Mas, quando se trata de "ganhar o Carnaval", motivo para
briga é o que não falta. Houve
uma época em que, na hora de
apurar os votos, os bicheiros donos de diferentes escolas chegavam ali acompanhados de capangas armados. A tensão ia aumentando à medida que a apuração
se aproximava do final e esta ou
aquela escola perdia pontos. Certa vez houve tiros e feridos. A apuração passou a ser feita no quartel
da Polícia Militar e, mesmo assim, todo mundo era revistado
pelo sentinela ao entrar.
A democracia nunca foi o traço
predominante das escolas de
samba. Durante muitos anos, a
Portela foi presidida por Natal,
um bicheiro que tinha um só braço e, mesmo assim, a dirigia com
mão-de-ferro. Sua paixão pelo jogo do bicho era tamanha que ele
mandou decorar a sala de sua casa com os bichos que compunham
o jogo: no alto da parede, ali estavam, pela ordem da numeração,
todos eles, do avestruz (número 1)
à vaca (número 25), passando por
cabra, coelho, camelo, macaco,
elefante, veado...
Com a importância crescente
das escolas de samba no Carnaval carioca e, particularmente, a
da Portela, campeã de sucessivos
desfiles, um grupo de portelenses,
membros da diretoria, chegou à
conclusão de que era preciso reduzir o mandonismo de Natal
que, aferrado ao passado, à tradição, impedia a escola de acompanhar as inovações introduzidas
pelo Salgueiro e que outras escolas estavam adotando. O problema era botar o guizo no pescoço
do gato.
Depois de muito discutirem, os
inconfidentes chegaram à conclusão de que deveriam deixar Natal
como presidente de honra e eleger
uma diretoria que de fato dirigiria a escola. Convencidos de que
esta era uma proposta razoável,
marcaram uma conversa com o
bicheiro e apresentaram-lhe sua
proposta. Natal ouviu tudo sem
nada demonstrar, com a mesma
expressão enigmática que sempre
estampava no rosto. Ao fim da
exposição, perguntou quando e
onde seria a eleição da diretoria.
Ouvida a resposta, declarou:
- Estarei lá.
Daí a duas semanas, num sábado à noite, na casa de um deles,
houve a reunião a que Natal não
compareceu. Tampouco houve a
eleição, já que, em dado momento, se ouviram rumores estranhos
lá fora e, em seguida, disparos de
armas de fogo. As balas atingiam
as paredes e os telhado da casa levando todos a se jogarem no
chão, apavorados, até que terminou o tiroteio. Entenderam o recado e desistiram de democratizar a Portela.
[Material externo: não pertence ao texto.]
Further reactions
Delta7-Avenasterol <=> 5-Dehydroavenasterol. Delta7-Avenasterol + 2 Ferrocytochrome b5 + Oxygen + 2 H+ <=> 5-Dehydroavenasterol + 2 Ferricytochrome b5 + 2 H2O (R07486, EC 1.14.19.20). Catalysed by Delta7-sterol 5-desaturase: ETW23_11925.
Episterol <=> 5-Dehydroepisterol. Episterol + 2 Ferrocytochrome b5 + Oxygen + 2 H+ <=> 5-Dehydroepisterol + 2 Ferricytochrome b5 + 2 H2O (R07491, EC 1.14.19.20). Catalysed by Delta7-sterol 5-desaturase: ETW23_11925.
Acetyl-CoA <=> Acetoacetyl-CoA. 2 Acetyl-CoA <=> CoA + Acetoacetyl-CoA (R00238, EC 2.3.1.9). Catalysed by acetyl-CoA C-acetyltransferase: ETW23_08120, ETW23_15100, ETW23_16220, ETW23_19315, ETW23_21095.
5-Methylphenazine-1-carboxylate <=> Pyocyanine. 5-Methylphenazine-1-carboxylate + NADH + Oxygen <=> Pyocyanine + NAD+ + CO2 + H2O (R11346, EC 1.14.13.218). Catalysed by 5-methylphenazine-1-carboxylate 1-monooxygenase: ETW23_21320.
2-Phosphoglycolate <=> Glycolate. 2-Phosphoglycolate + H2O <=> Glycolate + Orthophosphate (R01334, EC 3.1.3.18). Catalysed by phosphoglycolate phosphatase: ETW23_00715, ETW23_05290, ETW23_06750.
Glycolate + Oxygen <=> Glyoxylate + Hydrogen peroxide (R00475, EC 1.1.3.15). Catalysed by glycolate dehydrogenase FAD-linked subunit: ETW23_01955; glycolate dehydrogenase FAD-binding subunit: ETW23_01960; glycolate dehydrogenase iron-sulfur subunit: glcF (ETW23_01965).
Glyoxylate + L-Glutamate <=> 2-Oxoglutarate + Glycine. Glycine + 2-Oxoglutarate <=> Glyoxylate + L-Glutamate (R00372, EC 2.6.1.44). Catalysed by alanine-glyoxylate transaminase / serine-glyoxylate transaminase / serine-pyruvate transaminase: ETW23_24100.
Glycine <=> L-Serine. 5,10-Methylenetetrahydrofolate + Glycine + H2O <=> Tetrahydrofolate + L-Serine (R00945, EC 2.1.2.1). Catalysed by glycine hydroxymethyltransferase: ETW23_00285, ETW23_08025.
L-Serine + Glyoxylate <=> Hydroxypyruvate + Glycine (R00588, EC 2.6.1.45). Catalysed by alanine-glyoxylate transaminase / serine-glyoxylate transaminase / serine-pyruvate transaminase: ETW23_24100.
Hydroxypyruvate <=> D-Glycerate. D-Glycerate + NAD+ <=> Hydroxypyruvate + NADH + H+ (R01388, EC 1.1.1.26, 1.1.1.81). Catalysed by glyoxylate reductase: ETW23_14350; glyoxylate/hydroxypyruvate reductase: ETW23_04310.
Hydroxypyruvate <=> D-Glycerate. D-Glycerate + NADP+ <=> Hydroxypyruvate + NADPH + H+ (R01392, EC 1.1.1.79, 1.1.1.81). Catalysed by glyoxylate/hydroxypyruvate reductase: ETW23_04310.
Glycine <=> Ammonia. Glycine + Tetrahydrofolate + NAD+ <=> 5,10-Methylenetetrahydrofolate + Ammonia + CO2 + NADH + H+ (R01221, EC 1.4.1.27). Catalysed by glycine cleavage system P protein (glycine dehydrogenase): gcvP (ETW23_14880); dihydrolipoyl dehydrogenase: lpdA (ETW23_10225), lpdA (ETW23_16145); glycine cleavage system T protein (aminomethyltransferase): ETW23_00180, tdm (ETW23_00235), gcvT (ETW23_14870), ETW23_23665; glycine cleavage system H protein: gcvH (ETW23_04300), gcvH (ETW23_14875).
Demethylmenaquinol <=> Menaquinol. Demethylmenaquinol + S-Adenosyl-L-methionine <=> Menaquinol + S-Adenosyl-L-homocysteine (R09736, EC 2.1.1.163). Catalysed by demethylmenaquinone methyltransferase / 2-methoxy-6-polyprenyl-1,4-benzoquinol methylase: ubiE.
D-Fructose 6-phosphate <=> D-Mannose 6-phosphate. D-Mannose 6-phosphate <=> D-Fructose 6-phosphate (R00772, EC 5.3.1.8). Catalysed by mannose-1-phosphate guanylyltransferase / mannose-6-phosphate isomerase: ETW23_21875.
D-Mannose 6-phosphate <=> D-Mannose 1-phosphate (R01818, EC 5.4.2.8). Catalysed by phosphomannomutase / phosphoglucomutase: ETW23_13370.
D-Mannose 1-phosphate <=> GDP-mannose. GTP + D-Mannose 1-phosphate <=> Diphosphate + GDP-mannose (R00885, EC 2.7.7.13). Catalysed by mannose-1-phosphate guanylyltransferase / mannose-6-phosphate isomerase: ETW23_21875.
Glycine <=> 5-Aminolevulinate. Succinyl-CoA + Glycine <=> 5-Aminolevulinate + CoA + CO2 (R00830, EC 2.3.1.37). Catalysed by 5-aminolevulinate synthase: hemA (ETW23_07425).
Uroporphyrinogen III <=> Precorrin 2. 2 S-Adenosyl-L-methionine + Uroporphyrinogen III <=> 2 S-Adenosyl-L-homocysteine + Precorrin 2 (R03194, EC 2.1.1.107). Catalysed by uroporphyrin-III C-methyltransferase: cobA (ETW23_05045), cobA (ETW23_07270).
Anthraniloyl-CoA <=> 2-Methylquinolin-4-ol. Anthraniloyl-CoA + 2 Malonyl-CoA <=> 2-Methylquinolin-4-ol + 3 CO2 + 3 CoA (R12049, EC 2.3.1.-). Catalysed by acyl carrier protein: ETW23_09455, ETW23_10450.
Indoleglycerol phosphate <=> Indole. Indoleglycerol phosphate <=> Indole + D-Glyceraldehyde 3-phosphate (R02340, EC 4.2.1.20). Catalysed by tryptophan synthase alpha chain: ETW23_03060; tryptophan synthase beta chain: trpB.
L-Methionine <=> S-Adenosyl-L-methionine. Orthophosphate + Diphosphate + S-Adenosyl-L-methionine <=> ATP + L-Methionine + H2O (R00177, EC 2.5.1.6). Catalysed by S-adenosylmethionine synthetase: ETW23_01250.
L-4-Hydroxyphenylglycine + L-Arginine + L-Serine <=> Nocardicin G. 5 ATP + 3 L-4-Hydroxyphenylglycine + L-Arginine + L-Serine + H2O <=> 5 AMP + 5 Diphosphate + Nocardicin G + L-4-Hydroxyphenylglycyl-L-arginine (R10880). Catalysed by MbtH protein: ETW23_03140.
L-Tryptophan <=> Tryptamine. L-Tryptophan <=> Tryptamine + CO2 (R00685, EC 4.1.1.105, 4.1.1.28). Catalysed by aromatic-L-amino-acid/L-tryptophan decarboxylase: ETW23_00040, ETW23_12250.
N6-Hydroxy-L-lysine <=> N6-Acetyl-N6-hydroxy-L-lysine. Acetyl-CoA + N6-Hydroxy-L-lysine <=> CoA + N6-Acetyl-N6-hydroxy-L-lysine (R03168, EC 2.3.1.102). Catalysed by acetyl CoA:N6-hydroxylysine acetyl transferase: ETW23_03120.
L-Arogenate <=> L-Tyrosine. L-Arogenate + NAD+ <=> L-Tyrosine + CO2 + NADH + H+ (R00732, EC 1.3.1.43). Catalysed by cyclohexadieny/prephenate dehydrogenase: ETW23_13890.
L-Arogenate <=> L-Phenylalanine. L-Arogenate <=> L-Phenylalanine + H2O + CO2 (R00691, EC 4.2.1.51, 4.2.1.91). Catalysed by cyclohexadienyl dehydratase: ETW23_23070; prephenate dehydratase: ETW23_16750.
L-Glutamate + L-Cysteine => gamma-L-Glutamyl-L-cysteine. ATP + L-Glutamate + L-Cysteine <=> ADP + Orthophosphate + gamma-L-Glutamyl-L-cysteine (R00894, EC 6.3.2.2). Catalysed by glutamate---cysteine ligase: ETW23_16455.
trans,trans-Farnesyl diphosphate <=> di-trans,poly-cis-Undecaprenyl diphosphate. trans,trans-Farnesyl diphosphate + 8 Isopentenyl diphosphate <=> di-trans,poly-cis-Undecaprenyl diphosphate + 8 Diphosphate (R06447, EC 2.5.1.31). Catalysed by undecaprenyl diphosphate synthase: ETW23_08745.
trans,trans-Farnesyl diphosphate <=> all-trans-Octaprenyl diphosphate. trans,trans-Farnesyl diphosphate + 5 Isopentenyl diphosphate <=> all-trans-Octaprenyl diphosphate + 5 Diphosphate (R09248, EC 2.5.1.90). Catalysed by octaprenyl-diphosphate synthase: ETW23_16255.
Acyl-carrier protein + Malonyl-CoA <=> Malonyl-[acyl-carrier protein]. Malonyl-CoA + Acyl-carrier protein <=> CoA + Malonyl-[acyl-carrier protein] (R01626, EC 2.3.1.39). Catalysed by [acyl-carrier-protein] S-malonyltransferase: fabD (ETW23_10460), ETW23_19615.
Acetyl-CoA <=> Malonyl-CoA. ATP + Acetyl-CoA + HCO3- <=> ADP + Orthophosphate + Malonyl-CoA (R00742, EC 6.4.1.2). Catalysed by acetyl-CoA carboxylase, biotin carboxylase subunit: accC (ETW23_08405); acetyl-CoA carboxylase carboxyl transferase subunit alpha: ETW23_17100; acetyl-CoA carboxylase carboxyl transferase subunit beta: ETW23_21530; acetyl-CoA carboxylase biotin carboxyl carrier protein: accB (ETW23_08410).
One subsystem of Ectocarpus_Saccharina_orthofinder (natJimenez/eukaryo_methods), a genome-scale metabolic model of an organism or community that the file does not name: 4 reactions and 8 genes.

- D-glucopyranose 6-phosphate ⇌ β-D-fructofuranose 6-phosphate in the cytosol. phosphoglucose isomerase, encoded by CBJ33821.1.
- D-mannopyranose 6-phosphate ⇌ β-D-fructofuranose 6-phosphate in the cytosol. mannose-6-phosphate isomerase, encoded by (CBJ28774.1) or (CBJ30500.1) or (CBJ28777.1).
- 1,5-anhydro-D-mannitol + a reduced [NADPH-hemoprotein reductase] + oxygen → D-Mannose + an oxidized [NADPH-hemoprotein reductase] + H2O in the cytosol. RXN-13064, encoded by (CBJ25758.1) or (CBN74164.1) or (CBJ28407.1).
- D-Mannose + ATP → D-mannopyranose 6-phosphate + ADP + H+ in the cytosol. ATP:D-glucose 6-phosphotransferase, encoded by CBN76574.1.

Genes: CBN76574.1, CBJ28774.1, CBJ30500.1, CBJ28777.1, CBJ33821.1, CBJ25758.1, CBN74164.1, CBJ28407.1

Subsystem: 1,5-anhydrofructose degradation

Dias depois, no ensaio da escola, voltaram a se encontrar com
Natal que, sorridente, perguntava
a cada um deles:
- Como foi a reunião? Correu
tudo bem?
- Mudamos de idéia.
- Ah, estou vendo que vocês
têm juízo!
Passados alguns anos, a Portela
se dividiu, e os dissidentes saíram
para formar uma nova escola que
ganhou o nome de Tradição e
existe até hoje. Naquela ocasião,
Paulinho da Viola -portelense
doente e autor do famoso samba
"Foi um Rio que Passou em Minha Vida"- também se afastou
da escola.
A verdade é que escola de samba e jogo do bicho sempre estiveram juntos e por razões óbvias.
Conta Sérgio Cabral que no enterro de uma figura muito querida numa das escolas, em meio ao
pranto geral, uma voz sussurrada
perguntou a alguém que estava
mais perto da cova: "Qual é o número da sepultura?". E o outro,
entre lágrimas e soluços, respondeu: "68 com 60... macaco com jacaré...".
No dia seguinte -segundo contam- quem apostou nessas dezenas ganhou uma bolada.